What is required ▸ Look for the word "penicillin" in the material below. Copy each line that has it.

Records for the task ▸
Organism: Solanum tuberosum
Source: PlantRegMap
Method: promoter scan with the factor's binding motif, no further support

Genes with the motif in their promoter (747):
PGSC0003DMG400030038, PGSC0003DMG400016712, PGSC0003DMG400029801, PGSC0003DMG400030519, PGSC0003DMG400038446, PGSC0003DMG400036966, PGSC0003DMG400012688, PGSC0003DMG400019952, PGSC0003DMG400007359, PGSC0003DMG400035960, PGSC0003DMG400014131, PGSC0003DMG401002858, PGSC0003DMG400015657, PGSC0003DMG400022928, PGSC0003DMG400030237, PGSC0003DMG400015910, PGSC0003DMG400006152, PGSC0003DMG400001431, PGSC0003DMG400022297, PGSC0003DMG400013414, PGSC0003DMG400000592, PGSC0003DMG400017255, PGSC0003DMG400018931, PGSC0003DMG400003632, PGSC0003DMG400023249,
PGSC0003DMG400027639, PGSC0003DMG400029552, PGSC0003DMG400011146, PGSC0003DMG400046992, PGSC0003DMG400013504, PGSC0003DMG400018166, PGSC0003DMG400011328, PGSC0003DMG400003662, PGSC0003DMG400014906, PGSC0003DMG400022404, PGSC0003DMG400043132, PGSC0003DMG400002622, PGSC0003DMG400013268, PGSC0003DMG400015061, PGSC0003DMG400027966, PGSC0003DMG400046755, PGSC0003DMG402017380, PGSC0003DMG400013526, PGSC0003DMG400035680, PGSC0003DMG400030629, PGSC0003DMG402009490, PGSC0003DMG400014471, PGSC0003DMG400037473, PGSC0003DMG400026455, PGSC0003DMG401028457,
PGSC0003DMG400009179, PGSC0003DMG400029948, PGSC0003DMG401020664, PGSC0003DMG400027379, PGSC0003DMG400021315, PGSC0003DMG400047167, PGSC0003DMG400038903, PGSC0003DMG400040774, PGSC0003DMG400036719, PGSC0003DMG400028103, PGSC0003DMG400024558, PGSC0003DMG400023910, PGSC0003DMG400010050, PGSC0003DMG400021107, PGSC0003DMG400003551, PGSC0003DMG400041334, PGSC0003DMG400024633, PGSC0003DMG400042310, PGSC0003DMG400005016, PGSC0003DMG401031484, PGSC0003DMG400033043, PGSC0003DMG400009151, PGSC0003DMG400013933, PGSC0003DMG400006383, PGSC0003DMG400021210,
PGSC0003DMG400025143, PGSC0003DMG400035434, PGSC0003DMG400022188, PGSC0003DMG401026044, PGSC0003DMG400014727, PGSC0003DMG400005737, PGSC0003DMG400008616, PGSC0003DMG400012559, PGSC0003DMG400041501, PGSC0003DMG400038646, PGSC0003DMG400016669, PGSC0003DMG400013572, PGSC0003DMG400000803, PGSC0003DMG400006450, PGSC0003DMG400031796, PGSC0003DMG400021555, PGSC0003DMG400030221, PGSC0003DMG402000895, PGSC0003DMG402003034, PGSC0003DMG400020687, PGSC0003DMG400011187, PGSC0003DMG400040311, PGSC0003DMG400008454, PGSC0003DMG400024710, PGSC0003DMG400018768,
R1, PGSC0003DMG400026264, PGSC0003DMG400001605, PGSC0003DMG401014189, PGSC0003DMG400011542, PGSC0003DMG400037407, PGSC0003DMG402011001, PGSC0003DMG400046665, PGSC0003DMG400038906, PGSC0003DMG400004412, PGSC0003DMG400012625, PGSC0003DMG400031232, PGSC0003DMG400031108, PGSC0003DMG400046844, PGSC0003DMG400037568, PGSC0003DMG400021165, PGSC0003DMG400040550, PGSC0003DMG400004913, PGSC0003DMG400015021, PGSC0003DMG400011101, PGSC0003DMG400039185, PGSC0003DMG400000063, PGSC0003DMG400013321, PGSC0003DMG400023946, PGSC0003DMG400000116,
PGSC0003DMG400044449, PGSC0003DMG400018669, PGSC0003DMG400037936, PGSC0003DMG400016133, PGSC0003DMG400023356, PGSC0003DMG400009966, PGSC0003DMG400000085, PGSC0003DMG401003112, PGSC0003DMG400002687, PGSC0003DMG400006100, PGSC0003DMG400022487, PGSC0003DMG400023463, PGSC0003DMG402027913, PGSC0003DMG400029619, PGSC0003DMG400034328, PGSC0003DMG401019682, PGSC0003DMG400012575, PGSC0003DMG400029553, PGSC0003DMG400042838, PGSC0003DMG400014482, PGSC0003DMG400004860, PGSC0003DMG400034782, PGSC0003DMG400029195, PGSC0003DMG400019414, PGSC0003DMG400032112,
PGSC0003DMG400030395, PT1, PGSC0003DMG400003561, PGSC0003DMG400028209, PGSC0003DMG400043021, PGSC0003DMG400016541, PGSC0003DMG400025461, PGSC0003DMG402028917, PGSC0003DMG400029177, PGSC0003DMG400031290, PGSC0003DMG400009153, PGSC0003DMG400032149, PGSC0003DMG400002433, PGSC0003DMG400022163, PGSC0003DMG400031080, PGSC0003DMG400021627, PGSC0003DMG400006462, PGSC0003DMG400035375, PGSC0003DMG400004696, PGSC0003DMG400012344, PGSC0003DMG400011823, PGSC0003DMG400039907, PGSC0003DMG400037983, PGSC0003DMG400038806, PGSC0003DMG400015962,
PGSC0003DMG400023193, PGSC0003DMG400000372, PGSC0003DMG400030665, PGSC0003DMG400000185, PGSC0003DMG400005052, PGSC0003DMG400018546, PGSC0003DMG402026561, PGSC0003DMG400021266, PGSC0003DMG400023909, PGSC0003DMG400045818, PGSC0003DMG400041083, PGSC0003DMG400024532, PGSC0003DMG400031156, PGSC0003DMG400037645, PGSC0003DMG402013731, PGSC0003DMG400040959, PGSC0003DMG400037626, PGSC0003DMG400045822, PGSC0003DMG400030598, PGSC0003DMG400002000, PGSC0003DMG400034950, PGSC0003DMG400040384, PGSC0003DMG400000060, PGSC0003DMG400004880, PGSC0003DMG400020752,
A KEGG organism pathway
Organism: Euwallacea fornicatus (polyphagous shot-hole borer) (Eukaryotes > Animals > Insects > Coleoptera)
Only part of this genome's gene assignments is listed here.

## Reaction sequence 1
Step 1: trans,trans-Farnesyl diphosphate => (2E,6E)-Farnesol. Reaction R08144. No gene of this genome is placed on this step.
Step 2: (2E,6E)-Farnesol => 2-trans,6-trans-Farnesal. (2E,6E)-Farnesol + NADP+ <=> 2-trans,6-trans-Farnesal + NADPH + H+ (R03264, EC 1.1.1.216). Catalysed by NADP+-dependent farnesol dehydrogenase: 136340497, 136342562.
Step 3: 2-trans,6-trans-Farnesal => Farnesoic acid. 2-trans,6-trans-Farnesal + NAD+ + H2O <=> Farnesoic acid + NADH + H+ (R08146, EC 1.2.1.3). Catalysed by aldehyde dehydrogenase (NAD+): 136340157, 136345266.
Step 4: Farnesoic acid => Methyl farnesoate. Farnesoic acid + S-Adenosyl-L-methionine <=> Methyl farnesoate + S-Adenosyl-L-homocysteine (R08147, EC 2.1.1.325). Catalysed by juvenile hormone-III synthase: jhamt (136343197).
Step 5: Methyl farnesoate => Juvenile hormone III. Reaction R08148. No gene of this genome is placed on this step.
Step 6: From the product of step 3: Farnesoic acid => Juvenile hormone III acid. Reaction R10925. No gene of this genome is placed on this step.
Step 7: Juvenile hormone III acid => Juvenile hormone III. Juvenile hormone III acid + S-Adenosyl-L-methionine <=> Juvenile hormone III + S-Adenosyl-L-homocysteine (R08151, EC 2.1.1.325). Catalysed by juvenile hormone-III synthase: jhamt.

## Reaction sequence 2
Step 1: 2,22,25-Trideoxyecdysone <=> 2,22-Dideoxyecdysone (R08133, EC 1.14.-.-). Catalysed by ecdysteroid 25-hydroxylase: phtm (136346541).
Step 2: 2,22-Dideoxyecdysone => 2-Deoxyecdysone. 2,22-Dideoxyecdysone + Oxygen + 2 Reduced adrenal ferredoxin + 2 H+ <=> 2-Deoxyecdysone + 2 Oxidized adrenal ferredoxin + H2O (R08134, EC 1.14.15.44). Catalysed by 3-dehydro-2,22-dideoxyecdysone 22-hydroxylase: 136339337.
Step 3: 2-Deoxyecdysone => Ecdysone. Reaction R08135. No gene of this genome is placed on this step.
Step 4: Ecdysone => 20-Hydroxyecdysone. Ecdysone + Reduced acceptor + Oxygen <=> 20-Hydroxyecdysone + Acceptor + H2O (R02374, EC 1.14.99.22). Catalysed by ecdysone 20-monooxygenase: shd (136339613).

## Further reactions
Juvenile hormone III => Juvenile hormone III acid. Juvenile hormone III + H2O <=> Juvenile hormone III acid + Methanol (R08149, EC 3.1.1.59). Catalysed by juvenile-hormone esterase: 136344218.
Juvenile hormone III acid => (10S)-Juvenile hormone III acid diol. Juvenile hormone III acid + H2O <=> (10S)-Juvenile hormone III acid diol (R08152). Catalysed by juvenile hormone epoxide hydrolase: 136340587.
Juvenile hormone III => (10S)-Juvenile hormone III diol. Juvenile hormone III + H2O <=> (10S)-Juvenile hormone III diol (R08153). Catalysed by juvenile hormone epoxide hydrolase: 136340587.
(10S)-Juvenile hormone III diol => (10S)-Juvenile hormone III acid diol. (10S)-Juvenile hormone III diol + H2O <=> (10S)-Juvenile hormone III acid diol + Methanol (R08150, EC 3.1.1.59). Catalysed by juvenile-hormone esterase: 136344218.
20-Hydroxyecdysone <=> 20,26-Dihydroxyecdysone (R08143, EC 1.14.-.-). Catalysed by 26-hydroxylase: Cyp18a1 (136346416).
7-Dehydrocholesterol <=> 14alpha-Hydroxy-5beta-cholest-7-ene-3,6-dione (R08132). Catalysed by cytochrome P450 family 307 subfamily A: 136348530.
14alpha-Hydroxy-5beta-cholest-7-ene-3,6-dione <=> 2,22-Dideoxy-3-dehydroecdysone (R08136, EC 1.14.-.-). Catalysed by ecdysteroid 25-hydroxylase: phtm.
2,22-Dideoxy-3-dehydroecdysone => 3-Dehydro-2-deoxyecdysone. 2,22-Dideoxy-3-dehydroecdysone + Oxygen + 2 Reduced adrenal ferredoxin + 2 H+ <=> 3-Dehydro-2-deoxyecdysone + 2 Oxidized adrenal ferredoxin + H2O (R08138, EC 1.14.15.44). Catalysed by 3-dehydro-2,22-dideoxyecdysone 22-hydroxylase: 136339337.

This pathway is Insect hormone biosynthesis - Euwallacea fornicatus (polyphagous shot-hole borer).
KEGG pathway efor00981
Class: Metabolism > Metabolism of terpenoids and polyketides
Organism: Mus musculus (translated from human by orthology)

Regulation collected from pathway and interaction resources:
1. Rfx4 (Transcription factor RFX4) induces transcription of [this gene product] [ExTRI, SIGNOR; PMID 19887680]
2. Binding partners, no direction known: Lhx3 [HPRD, Lit-BM-17, SPIKE; PMID 10788441]; Lhx4 [HPRD, SPIKE; PMID 10788441]

Target: Ift172
Identifier: Q6VH22
Protein name: Intraflagellar transport protein 172 homolog
A KEGG organism pathway
Organism: Xylophilus sp. GOD-11R (Prokaryotes > Bacteria > Betaproteobacteria > Xylophilus)

## Reactions
  1D-myo-Inositol 3-phosphate => myo-Inositol. 1D-myo-Inositol 3-phosphate + H2O <=> myo-Inositol + Orthophosphate (R01187, EC 3.1.3.25). Catalysed by myo-inositol-1(or 4)-monophosphatase: R9X41_10550.
  Inositol 1-phosphate => myo-Inositol. Inositol 1-phosphate + H2O <=> myo-Inositol + Orthophosphate (R01185, EC 3.1.3.25). Catalysed by myo-inositol-1(or 4)-monophosphatase: R9X41_10550.
  3-Oxopropanoate => Acetyl-CoA. 3-Oxopropanoate + CoA + NAD+ <=> Acetyl-CoA + CO2 + NADH + H+ (R00705, EC 1.2.1.18, 1.2.1.27). Catalysed by malonate-semialdehyde dehydrogenase (acetylating) / methylmalonate-semialdehyde dehydrogenase: R9X41_20820, R9X41_00635.
  3-Oxopropanoate => Acetyl-CoA. 3-Oxopropanoate + CoA + NADP+ <=> Acetyl-CoA + CO2 + NADPH + H+ (R00706, EC 1.2.1.18). Catalysed by malonate-semialdehyde dehydrogenase (acetylating) / methylmalonate-semialdehyde dehydrogenase: R9X41_20820, R9X41_00635.
  Glycerone phosphate => D-Glyceraldehyde 3-phosphate. D-Glyceraldehyde 3-phosphate <=> Glycerone phosphate (R01015, EC 5.3.1.1). Catalysed by triosephosphate isomerase (TIM): tpiA (R9X41_10700).
  myo-Inositol 4-phosphate => myo-Inositol. myo-Inositol 4-phosphate + H2O <=> myo-Inositol + Orthophosphate (R01186, EC 3.1.3.25). Catalysed by myo-inositol-1(or 4)-monophosphatase: R9X41_10550.

This pathway is Inositol phosphate metabolism - Xylophilus sp. GOD-11R.
KEGG pathway xyg00562
Class: Metabolism > Carbohydrate metabolism
# Peptidoglycan biosynthesis - Paracoccus alcaliphilus
KEGG pathway palp00550
Organism: Paracoccus alcaliphilus (Prokaryotes > Bacteria > Alphaproteobacteria > Paracoccus)
Class: Metabolism > Glycan biosynthesis and metabolism

[Reactions]
- UDP-N-acetyl-alpha-D-glucosamine => UDP-N-acetyl-3-(1-carboxyvinyl)-D-glucosamine. Phosphoenolpyruvate + UDP-N-acetyl-alpha-D-glucosamine <=> UDP-N-acetyl-3-(1-carboxyvinyl)-D-glucosamine + Orthophosphate (R00660, EC 2.5.1.7). Catalysed by UDP-N-acetylglucosamine 1-carboxyvinyltransferase: murA (JHW40_17485).
- UDP-N-acetyl-3-(1-carboxyvinyl)-D-glucosamine => UDP-N-acetylmuramate. UDP-N-acetylmuramate + NAD+ <=> UDP-N-acetyl-3-(1-carboxyvinyl)-D-glucosamine + NADH + H+ (R03191, EC 1.3.1.98). Catalysed by UDP-N-acetylmuramate dehydrogenase: murB (JHW40_07295).
- UDP-N-acetylmuramate => UDP-N-acetylmuramoyl-L-alanine. ATP + UDP-N-acetylmuramate + L-Alanine <=> ADP + Orthophosphate + UDP-N-acetylmuramoyl-L-alanine (R03193, EC 6.3.2.8). Catalysed by UDP-N-acetylmuramate--alanine ligase: JHW40_07285.
- UDP-N-acetylmuramoyl-L-alanine => UDP-N-acetylmuramoyl-L-alanyl-D-glutamate. ATP + UDP-N-acetylmuramoyl-L-alanine + D-Glutamate <=> ADP + Orthophosphate + UDP-N-acetylmuramoyl-L-alanyl-D-glutamate (R02783, EC 6.3.2.9). Catalysed by UDP-N-acetylmuramoylalanine--D-glutamate ligase: JHW40_17850.
- UDP-N-acetylmuramoyl-L-alanyl-gamma-D-glutamyl-L-lysine + D-Alanyl-D-alanine => UDPMurNAc(oyl-L-Ala-D-gamma-Glu-L-Lys-D-Ala-D-Ala). ATP + UDP-N-acetylmuramoyl-L-alanyl-gamma-D-glutamyl-L-lysine + D-Alanyl-D-alanine <=> ADP + Orthophosphate + UDPMurNAc(oyl-L-Ala-D-gamma-Glu-L-Lys-D-Ala-D-Ala) (R04573, EC 6.3.2.10). Catalysed by UDP-N-acetylmuramoyl-tripeptide--D-alanyl-D-alanine ligase: murF (JHW40_17860).
- UDPMurNAc(oyl-L-Ala-D-gamma-Glu-L-Lys-D-Ala-D-Ala) + di-trans,poly-cis-Undecaprenyl phosphate => MurAc(oyl-L-Ala-D-gamma-Glu-L-Lys-D-Ala-D-Ala)-diphospho-undecaprenol. UDPMurNAc(oyl-L-Ala-D-gamma-Glu-L-Lys-D-Ala-D-Ala) + di-trans,poly-cis-Undecaprenyl phosphate <=> UMP + MurAc(oyl-L-Ala-D-gamma-Glu-L-Lys-D-Ala-D-Ala)-diphospho-undecaprenol (R05629, EC 2.7.8.13). Catalysed by phospho-N-acetylmuramoyl-pentapeptide-transferase: JHW40_17855.
- MurAc(oyl-L-Ala-D-gamma-Glu-L-Lys-D-Ala-D-Ala)-diphospho-undecaprenol => Undecaprenyl-diphospho-N-acetylmuramoyl-(N-acetylglucosamine)-L-alanyl-gamma-D-glutamyl-L-lysyl-D-alanyl-D-alanine. MurAc(oyl-L-Ala-D-gamma-Glu-L-Lys-D-Ala-D-Ala)-diphospho-undecaprenol + UDP-N-acetyl-alpha-D-glucosamine <=> Undecaprenyl-diphospho-N-acetylmuramoyl-(N-acetylglucosamine)-L-alanyl-gamma-D-glutamyl-L-lysyl-D-alanyl-D-alanine + UDP (R05662, EC 2.4.1.227). Catalysed by UDP-N-acetylglucosamine--N-acetylmuramyl-(pentapeptide) pyrophosphoryl-undecaprenol N-acetylglucosamine transferase: JHW40_07280.
- UDP-N-acetylmuramoyl-L-alanyl-D-glutamate => UDP-N-acetylmuramoyl-L-alanyl-gamma-D-glutamyl-meso-2,6-diaminopimelate. ATP + UDP-N-acetylmuramoyl-L-alanyl-D-glutamate + meso-2,6-Diaminoheptanedioate <=> ADP + Orthophosphate + UDP-N-acetylmuramoyl-L-alanyl-gamma-D-glutamyl-meso-2,6-diaminopimelate (R02788, EC 6.3.2.13). Catalysed by UDP-N-acetylmuramoyl-L-alanyl-D-glutamate--2,6-diaminopimelate ligase: JHW40_17865.
- UDP-N-acetylmuramoyl-L-alanyl-gamma-D-glutamyl-meso-2,6-diaminopimelate + D-Alanyl-D-alanine => UDP-N-acetylmuramoyl-L-alanyl-D-glutamyl-6-carboxy-L-lysyl-D-alanyl-D-alanine. ATP + UDP-N-acetylmuramoyl-L-alanyl-gamma-D-glutamyl-meso-2,6-diaminopimelate + D-Alanyl-D-alanine <=> ADP + Orthophosphate + UDP-N-acetylmuramoyl-L-alanyl-D-glutamyl-6-carboxy-L-lysyl-D-alanyl-D-alanine (R04617, EC 6.3.2.10). Catalysed by UDP-N-acetylmuramoyl-tripeptide--D-alanyl-D-alanine ligase: murF.
- UDP-N-acetylmuramoyl-L-alanyl-D-glutamyl-6-carboxy-L-lysyl-D-alanyl-D-alanine + di-trans,poly-cis-Undecaprenyl phosphate => Undecaprenyl-diphospho-N-acetylmuramoyl-L-alanyl-D-glutamyl-meso-2,6-diaminopimeloyl-D-alanyl-D-alanine. UDP-N-acetylmuramoyl-L-alanyl-D-glutamyl-6-carboxy-L-lysyl-D-alanyl-D-alanine + di-trans,poly-cis-Undecaprenyl phosphate <=> UMP + Undecaprenyl-diphospho-N-acetylmuramoyl-L-alanyl-D-glutamyl-meso-2,6-diaminopimeloyl-D-alanyl-D-alanine (R05630, EC 2.7.8.13). Catalysed by phospho-N-acetylmuramoyl-pentapeptide-transferase: JHW40_17855.
- Undecaprenyl-diphospho-N-acetylmuramoyl-L-alanyl-D-glutamyl-meso-2,6-diaminopimeloyl-D-alanyl-D-alanine => Undecaprenyl-diphospho-N-acetylmuramoyl-(N-acetylglucosamine)-L-alanyl-D-glutamyl-meso-2,6-diaminopimeloyl-D-alanyl-D-alanine. Undecaprenyl-diphospho-N-acetylmuramoyl-L-alanyl-D-glutamyl-meso-2,6-diaminopimeloyl-D-alanyl-D-alanine + UDP-N-acetyl-alpha-D-glucosamine <=> Undecaprenyl-diphospho-N-acetylmuramoyl-(N-acetylglucosamine)-L-alanyl-D-glutamyl-meso-2,6-diaminopimeloyl-D-alanyl-D-alanine + UDP (R05032, EC 2.4.1.227). Catalysed by UDP-N-acetylglucosamine--N-acetylmuramyl-(pentapeptide) pyrophosphoryl-undecaprenol N-acetylglucosamine transferase: JHW40_07280.
- UDP-N-acetyl-3-(1-carboxyvinyl)-D-glucosamine => UDP-N-acetylmuramate. UDP-N-acetylmuramate + NADP+ <=> UDP-N-acetyl-3-(1-carboxyvinyl)-D-glucosamine + NADPH + H+ (R03192, EC 1.3.1.98). Catalysed by UDP-N-acetylmuramate dehydrogenase: murB.
- D-Alanine <=> D-Alanyl-D-alanine. ATP + 2 D-Alanine <=> ADP + Orthophosphate + D-Alanyl-D-alanine (R01150, EC 6.3.2.4). Catalysed by D-alanine-D-alanine ligase: JHW40_07300.
- trans,trans-Farnesyl diphosphate => di-trans,poly-cis-Undecaprenyl diphosphate. trans,trans-Farnesyl diphosphate + 8 Isopentenyl diphosphate <=> di-trans,poly-cis-Undecaprenyl diphosphate + 8 Diphosphate (R06447, EC 2.5.1.31). Catalysed by undecaprenyl diphosphate synthase: uppS (JHW40_16110).
- di-trans,poly-cis-Undecaprenyl diphosphate => di-trans,poly-cis-Undecaprenyl phosphate. di-trans,poly-cis-Undecaprenyl diphosphate + H2O <=> di-trans,poly-cis-Undecaprenyl phosphate + Orthophosphate (R05627, EC 3.6.1.27). Catalysed by undecaprenyl-diphosphatase: JHW40_21120.

[Other genes on the map]
- JHW40_17870: penicillin-binding protein 2 [K03587; EC 3.4.16.4]
- JHW40_07275: cell division protein FtsW [K03588; EC 2.4.99.28]
- mtgA (JHW40_04980): monofunctional biosynthetic peptidoglycan transglycosylase [K03814; EC 2.4.99.28]
- JHW40_16925: PBP1A family penicillin-binding protein [K05366; EC 2.4.99.28, 3.4.16.4]
- mrdA (JHW40_06675): penicillin-binding protein 2 [K05515; EC 3.4.16.4]
- rodA (JHW40_06680): rod shape-determining protein RodA [K05837; EC 2.4.99.28]
- JHW40_07700: D-alanyl-D-alanine carboxypeptidase [K07258; EC 3.4.16.4]
- JHW40_15630: serine hydrolase [K07258; EC 3.4.16.4]
- dacB (JHW40_13240): D-alanyl-D-alanine carboxypeptidase/D-alanyl-D-alanine-endopeptidase [K07259; EC 3.4.16.4, 3.4.21.-]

Task output ▸
- JHW40_17870: penicillin-binding protein 2 [K03587; EC 3.4.16.4]
- JHW40_16925: PBP1A family penicillin-binding protein [K05366; EC 2.4.99.28, 3.4.16.4]
- mrdA (JHW40_06675): penicillin-binding protein 2 [K05515; EC 3.4.16.4]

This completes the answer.